Description of the task
Each line of the data below containing "acid" needs to be listed.

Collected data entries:
━━━━

One subsystem of bin23.mdl (vicru93/Community-scale-metabolic-modelling-in-AD), a genome-scale metabolic model of an organism or community that the file does not name: 47 reactions and 37 genes.
The model file names no subsystems; reactions are grouped by the subsystem or pathway that their identifiers have in BiGG, VMH, KEGG or MetaCyc.

1. ATP:CMP phosphotransferase, EC 2.7.4.25, 2.7.4.14
   ATP + CMP + H+ <=> ADP + CDP  (cytosol)
   Genes: PetrimonasSp_IBARAKI.CDS.2151_mRNA and PetrimonasSp_IBARAKI.CDS.2151

2. ATP:CDP phosphotransferase, EC 2.7.4.6
   ATP + CDP <=> ADP + CTP  (cytosol)
   Genes: PetrimonasSp_IBARAKI.CDS.1438 and PetrimonasSp_IBARAKI.CDS.1438_mRNA and PetrimonasSp_IBARAKI.CDS.884 and PetrimonasSp_IBARAKI.CDS.884_mRNA

3. 2'-Deoxyuridine 5'-triphosphate:oxydized-thioredoxin 2'-oxidoreductase, EC 1.17.4.2
   CTP + trdrd => H2O + dCTP + trdox  (cytosol)
   Genes: PetrimonasSp_IBARAKI.CDS.1425 and PetrimonasSp_IBARAKI.CDS.1425_mRNA

4. ATP:dCDP phosphotransferase, EC 2.7.4.6
   ATP + dCDP <=> ADP + dCTP  (cytosol)
   Genes: PetrimonasSp_IBARAKI.CDS.1438 and PetrimonasSp_IBARAKI.CDS.1438_mRNA and PetrimonasSp_IBARAKI.CDS.884 and PetrimonasSp_IBARAKI.CDS.884_mRNA

5. dCTP:cytidine 5'-phosphotransferase, EC 2.7.1.48
   dCTP + Cytidine <=> CMP + H+ + dCDP  (cytosol)
   Genes: (PetrimonasSp_IBARAKI.CDS.1765 and PetrimonasSp_IBARAKI.CDS.1765_mRNA) or (PetrimonasSp_IBARAKI.CDS.1122_mRNA and PetrimonasSp_IBARAKI.CDS.1122)

6. ATP:dCMP phosphotransferase, EC 2.7.4.25, 2.7.4.14
   ATP + H+ + dCMP <=> ADP + dCDP  (cytosol)
   Genes: PetrimonasSp_IBARAKI.CDS.2151_mRNA and PetrimonasSp_IBARAKI.CDS.2151

7. dCTP:uridine 5'-phosphotransferase, EC 2.7.1.48
   Uridine + dCTP <=> H+ + UMP + dCDP  (cytosol)
   Genes: (PetrimonasSp_IBARAKI.CDS.1765 and PetrimonasSp_IBARAKI.CDS.1765_mRNA) or (PetrimonasSp_IBARAKI.CDS.1122_mRNA and PetrimonasSp_IBARAKI.CDS.1122)

8. dATP:uridine 5'-phosphotransferase, EC 2.7.1.48
   dATP + Uridine <=> H+ + UMP + dADP  (cytosol)
   Genes: (PetrimonasSp_IBARAKI.CDS.1765 and PetrimonasSp_IBARAKI.CDS.1765_mRNA) or (PetrimonasSp_IBARAKI.CDS.1122_mRNA and PetrimonasSp_IBARAKI.CDS.1122)

9. Uridine 5'-monophosphate phosphohydrolase, EC 3.1.3.5
   H2O + UMP => Phosphate + Uridine  (cytosol)
   Genes: (PetrimonasSp_IBARAKI.CDS.1948 and PetrimonasSp_IBARAKI.CDS.1948_mRNA) or (PetrimonasSp_IBARAKI.CDS.2305_mRNA and PetrimonasSp_IBARAKI.CDS.2305)

10. dTTP:uridine 5'-phosphotransferase, EC 2.7.1.48
   Uridine + TTP => H+ + UMP + dTDP  (cytosol)
   Genes: (PetrimonasSp_IBARAKI.CDS.1765 and PetrimonasSp_IBARAKI.CDS.1765_mRNA) or (PetrimonasSp_IBARAKI.CDS.1122_mRNA and PetrimonasSp_IBARAKI.CDS.1122)

11. dGTP:uridine 5'-phosphotransferase, EC 2.7.1.48
   dGTP + Uridine <=> H+ + UMP + dGDP  (cytosol)
   Genes: (PetrimonasSp_IBARAKI.CDS.1765 and PetrimonasSp_IBARAKI.CDS.1765_mRNA) or (PetrimonasSp_IBARAKI.CDS.1122_mRNA and PetrimonasSp_IBARAKI.CDS.1122)

12. dUTP:uridine 5'-phosphotransferase, EC 2.7.1.48
   Uridine + dUTP <=> H+ + UMP + dUDP  (cytosol)
   Genes: (PetrimonasSp_IBARAKI.CDS.1765 and PetrimonasSp_IBARAKI.CDS.1765_mRNA) or (PetrimonasSp_IBARAKI.CDS.1122_mRNA and PetrimonasSp_IBARAKI.CDS.1122)

13. ITP:uridine 5'-phosphotransferase, EC 2.7.1.48
   ITP + Uridine <=> H+ + IDP + UMP  (cytosol)
   Genes: PetrimonasSp_IBARAKI.CDS.1765 and PetrimonasSp_IBARAKI.CDS.1765_mRNA

14. ITP:cytidine 5'-phosphotransferase, EC 2.7.1.48
   ITP + Cytidine <=> CMP + H+ + IDP  (cytosol)
   Genes: PetrimonasSp_IBARAKI.CDS.1765 and PetrimonasSp_IBARAKI.CDS.1765_mRNA

15. dUTP:cytidine 5'-phosphotransferase, EC 2.7.1.48
   dUTP + Cytidine <=> CMP + H+ + dUDP  (cytosol)
   Genes: (PetrimonasSp_IBARAKI.CDS.1765 and PetrimonasSp_IBARAKI.CDS.1765_mRNA) or (PetrimonasSp_IBARAKI.CDS.1122_mRNA and PetrimonasSp_IBARAKI.CDS.1122)

16. ATP:dUDP phosphotransferase, EC 2.7.4.6
   ATP + dUDP <=> ADP + dUTP  (cytosol)
   Genes: PetrimonasSp_IBARAKI.CDS.1438 and PetrimonasSp_IBARAKI.CDS.1438_mRNA and PetrimonasSp_IBARAKI.CDS.884 and PetrimonasSp_IBARAKI.CDS.884_mRNA

17. dUTP nucleotidohydrolase, EC 3.6.1.23, 3.6.1.19
   H2O + dUTP => PPi + 2 H+ + dUMP  (cytosol)
   Genes: PetrimonasSp_IBARAKI.CDS.1529_mRNA and PetrimonasSp_IBARAKI.CDS.1529

18. 2'-Deoxyuridine 5'-monophosphate phosphohydrolase, EC 3.1.3.5
   H2O + dUMP => Phosphate + Deoxyuridine  (cytosol)
   Genes: (PetrimonasSp_IBARAKI.CDS.1948 and PetrimonasSp_IBARAKI.CDS.1948_mRNA) or (PetrimonasSp_IBARAKI.CDS.2305_mRNA and PetrimonasSp_IBARAKI.CDS.2305)

19. deoxyuridine:orthophosphate 2-deoxy-D-ribosyltransferase, EC 2.4.2.1, 2.4.2.3, 2.4.2.23, 2.4.2.4
   Phosphate + Deoxyuridine <=> Uracil + deoxyribose-1-phosphate  (cytosol)
   Genes: PetrimonasSp_IBARAKI.CDS.1995 and PetrimonasSp_IBARAKI.CDS.1995_mRNA

20. UMP:diphosphate phospho-alpha-D-ribosyltransferase, EC 2.4.2.9
   Uracil + PRPP => PPi + H+ + UMP  (cytosol)
   Genes: PetrimonasSp_IBARAKI.CDS.842_mRNA and PetrimonasSp_IBARAKI.CDS.842

21. 5,10-methylenetetrahydrofolate,NADPH:dUMP C-methyltransferase, EC 2.1.1.148
   5-10-Methylenetetrahydrofolate + dUMP + FADH2 => FAD + H+ + Tetrahydrofolate + dTMP  (cytosol)

22. Thymidylate 5'-phosphohydrolase, EC 3.1.3.5, 3.1.3.35
   H2O + dTMP => Phosphate + Thymidine  (cytosol)
   Genes: (PetrimonasSp_IBARAKI.CDS.1948 and PetrimonasSp_IBARAKI.CDS.1948_mRNA) or (PetrimonasSp_IBARAKI.CDS.2305_mRNA and PetrimonasSp_IBARAKI.CDS.2305)

23. ATP:dTMP phosphotransferase, EC 2.7.4.12, 2.7.4.9, 2.7.4.13
   ATP + H+ + dTMP => ADP + dTDP  (cytosol)

24. ATP:dTDP phosphotransferase, EC 2.7.4.6
   ATP + dTDP <=> ADP + TTP  (cytosol)
   Genes: PetrimonasSp_IBARAKI.CDS.1438 and PetrimonasSp_IBARAKI.CDS.1438_mRNA and PetrimonasSp_IBARAKI.CDS.884 and PetrimonasSp_IBARAKI.CDS.884_mRNA

25. dTTP:cytidine 5'-phosphotransferase, EC 2.7.1.48
   TTP + Cytidine => CMP + H+ + dTDP  (cytosol)
   Genes: (PetrimonasSp_IBARAKI.CDS.1765 and PetrimonasSp_IBARAKI.CDS.1765_mRNA) or (PetrimonasSp_IBARAKI.CDS.1122_mRNA and PetrimonasSp_IBARAKI.CDS.1122)

26. dGTP:cytidine 5'-phosphotransferase, EC 2.7.1.48
   dGTP + Cytidine <=> CMP + H+ + dGDP  (cytosol)
   Genes: (PetrimonasSp_IBARAKI.CDS.1765 and PetrimonasSp_IBARAKI.CDS.1765_mRNA) or (PetrimonasSp_IBARAKI.CDS.1122_mRNA and PetrimonasSp_IBARAKI.CDS.1122)

27. UTP:uridine 5'-phosphotransferase, EC 2.7.1.48
   UTP + Uridine => UDP + H+ + UMP  (cytosol)
   Genes: (PetrimonasSp_IBARAKI.CDS.1765 and PetrimonasSp_IBARAKI.CDS.1765_mRNA) or (PetrimonasSp_IBARAKI.CDS.1122_mRNA and PetrimonasSp_IBARAKI.CDS.1122)

28. GTP:uridine 5'-phosphotransferase, EC 2.7.1.48
   GTP + Uridine => GDP + H+ + UMP  (cytosol)
   Genes: PetrimonasSp_IBARAKI.CDS.1765 and PetrimonasSp_IBARAKI.CDS.1765_mRNA

29. ATP:uridine 5'-phosphotransferase, EC 2.7.1.48
   ATP + Uridine => ADP + H+ + UMP  (cytosol)
   Genes: PetrimonasSp_IBARAKI.CDS.1765 and PetrimonasSp_IBARAKI.CDS.1765_mRNA

30. dATP:cytidine 5'-phosphotransferase, EC 2.7.1.48
   dATP + Cytidine <=> CMP + H+ + dADP  (cytosol)
   Genes: (PetrimonasSp_IBARAKI.CDS.1765 and PetrimonasSp_IBARAKI.CDS.1765_mRNA) or (PetrimonasSp_IBARAKI.CDS.1122_mRNA and PetrimonasSp_IBARAKI.CDS.1122)

31. CTP diphosphohydrolase (diphosphate-forming), EC 3.6.1.65, 3.6.1.8, 3.6.1.-
   H2O + CTP => PPi + CMP + 2 H+  (cytosol)
   Genes: PetrimonasSp_IBARAKI.CDS.2301

32. ATP:2'-deoxy-5-hydroxymethylcytidine-5'-diphosphate phosphotransferase, EC 2.7.4.6
   ATP + 2'-Deoxy-5-hydroxymethylcytidine-5'-diphosphate => ADP + 2'-Deoxy-5-hydroxymethylcytidine-5'-triphosphate  (cytosol)
   Genes: PetrimonasSp_IBARAKI.CDS.1438 and PetrimonasSp_IBARAKI.CDS.1438_mRNA and PetrimonasSp_IBARAKI.CDS.884 and PetrimonasSp_IBARAKI.CDS.884_mRNA

33. 2'-Deoxycytidine 5'-monophosphate phosphohydrolase, EC 3.1.3.5, 3.1.3.-
   H2O + dCMP => Phosphate + Deoxycytidine  (cytosol)
   Genes: (PetrimonasSp_IBARAKI.CDS.1948 and PetrimonasSp_IBARAKI.CDS.1948_mRNA) or (PetrimonasSp_IBARAKI.CDS.2305_mRNA and PetrimonasSp_IBARAKI.CDS.2305)

34. Deoxycytidine aminohydrolase, EC 3.5.4.14, 3.5.4.5
   H2O + H+ + Deoxycytidine => NH3 + Deoxyuridine  (cytosol)
   Genes: PetrimonasSp_IBARAKI.CDS.374_mRNA and PetrimonasSp_IBARAKI.CDS.374

35. dCMP aminohydrolase, EC 3.5.4.12
   H2O + H+ + dCMP => NH3 + dUMP  (cytosol)
   Genes: PetrimonasSp_IBARAKI.CDS.2037 and PetrimonasSp_IBARAKI.CDS.2037_mRNA

36. Orotidine-5'-phosphate:diphosphate phospho-alpha-D-ribosyl-transferase, EC 2.4.2.10
   PRPP + Orotate => PPi + H+ + Orotidylic acid  (cytosol)
   Genes: PetrimonasSp_IBARAKI.CDS.851 and PetrimonasSp_IBARAKI.CDS.851_mRNA

37. orotidine-5'-phosphate carboxy-lyase (UMP-forming), EC 4.1.1.23
   H+ + Orotidylic acid => CO2 + UMP  (cytosol)
   Genes: PetrimonasSp_IBARAKI.CDS.2258_mRNA and PetrimonasSp_IBARAKI.CDS.2258

38. Cytidine-5'-monophosphate phosphohydrolase, EC 3.1.3.5, 3.1.3.91
   H2O + CMP => Phosphate + Cytidine  (cytosol)
   Genes: (PetrimonasSp_IBARAKI.CDS.1948 and PetrimonasSp_IBARAKI.CDS.1948_mRNA) or (PetrimonasSp_IBARAKI.CDS.2305_mRNA and PetrimonasSp_IBARAKI.CDS.2305)

39. GTP:cytidine 5'-phosphotransferase, EC 2.7.1.-, 2.7.1.48
   GTP + Cytidine => GDP + CMP + H+  (cytosol)
   Genes: PetrimonasSp_IBARAKI.CDS.1765 and PetrimonasSp_IBARAKI.CDS.1765_mRNA

40. ATP:cytidine 5'-phosphotransferase, EC 2.7.1.213, 2.7.1.-, 2.7.1.48
   ATP + Cytidine => ADP + CMP + H+  (cytosol)
   Genes: PetrimonasSp_IBARAKI.CDS.1765 and PetrimonasSp_IBARAKI.CDS.1765_mRNA

41. UTP:cytidine 5'-phosphotransferase, EC 2.7.1.48
   UTP + Cytidine => UDP + CMP + H+  (cytosol)
   Genes: PetrimonasSp_IBARAKI.CDS.1765 and PetrimonasSp_IBARAKI.CDS.1765_mRNA

42. Cytidine aminohydrolase, EC 3.5.4.5
   H2O + H+ + Cytidine => NH3 + Uridine  (cytosol)
   Genes: PetrimonasSp_IBARAKI.CDS.374_mRNA and PetrimonasSp_IBARAKI.CDS.374

43. Carbamoyl-phosphate:L-aspartate carbamoyltransferase, EC 2.1.3.2
   L-Aspartate + Carbamoylphosphate => Phosphate + H+ + N-Carbamoyl-L-aspartate  (cytosol)
   Genes: (PetrimonasSp_IBARAKI.CDS.1153_mRNA and PetrimonasSp_IBARAKI.CDS.1152_mRNA and PetrimonasSp_IBARAKI.CDS.1152 and PetrimonasSp_IBARAKI.CDS.1153) or (PetrimonasSp_IBARAKI.CDS.1154_mRNA and PetrimonasSp_IBARAKI.CDS.1154)

44. (S)-Dihydroorotate amidohydrolase, EC 3.5.2.3
   H+ + N-Carbamoyl-L-aspartate => H2O + S-Dihydroorotate  (cytosol)

45. ATP:UDP phosphotransferase, EC 2.7.4.6
   ATP + UDP <=> ADP + UTP  (cytosol)
   Genes: PetrimonasSp_IBARAKI.CDS.1438 and PetrimonasSp_IBARAKI.CDS.1438_mRNA and PetrimonasSp_IBARAKI.CDS.884 and PetrimonasSp_IBARAKI.CDS.884_mRNA

46. Uridine triphosphate pyrophosphohydrolase, EC 3.6.1.8, 3.6.1.19
   H2O + UTP => PPi + 2 H+ + UMP  (cytosol)
   Genes: PetrimonasSp_IBARAKI.CDS.2301

47. 2'-Deoxyuridine 5'-triphosphate:oxydized-thioredoxin 2'-oxidoreductase, EC 1.17.4.2
   UTP + trdrd => H2O + dUTP + trdox  (cytosol)
   Genes: PetrimonasSp_IBARAKI.CDS.1425 and PetrimonasSp_IBARAKI.CDS.1425_mRNA

Subsystem: Pyrimidine metabolism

━━━━

Exercise response
   PRPP + Orotate => PPi + H+ + Orotidylic acid  (cytosol)
   H+ + Orotidylic acid => CO2 + UMP  (cytosol)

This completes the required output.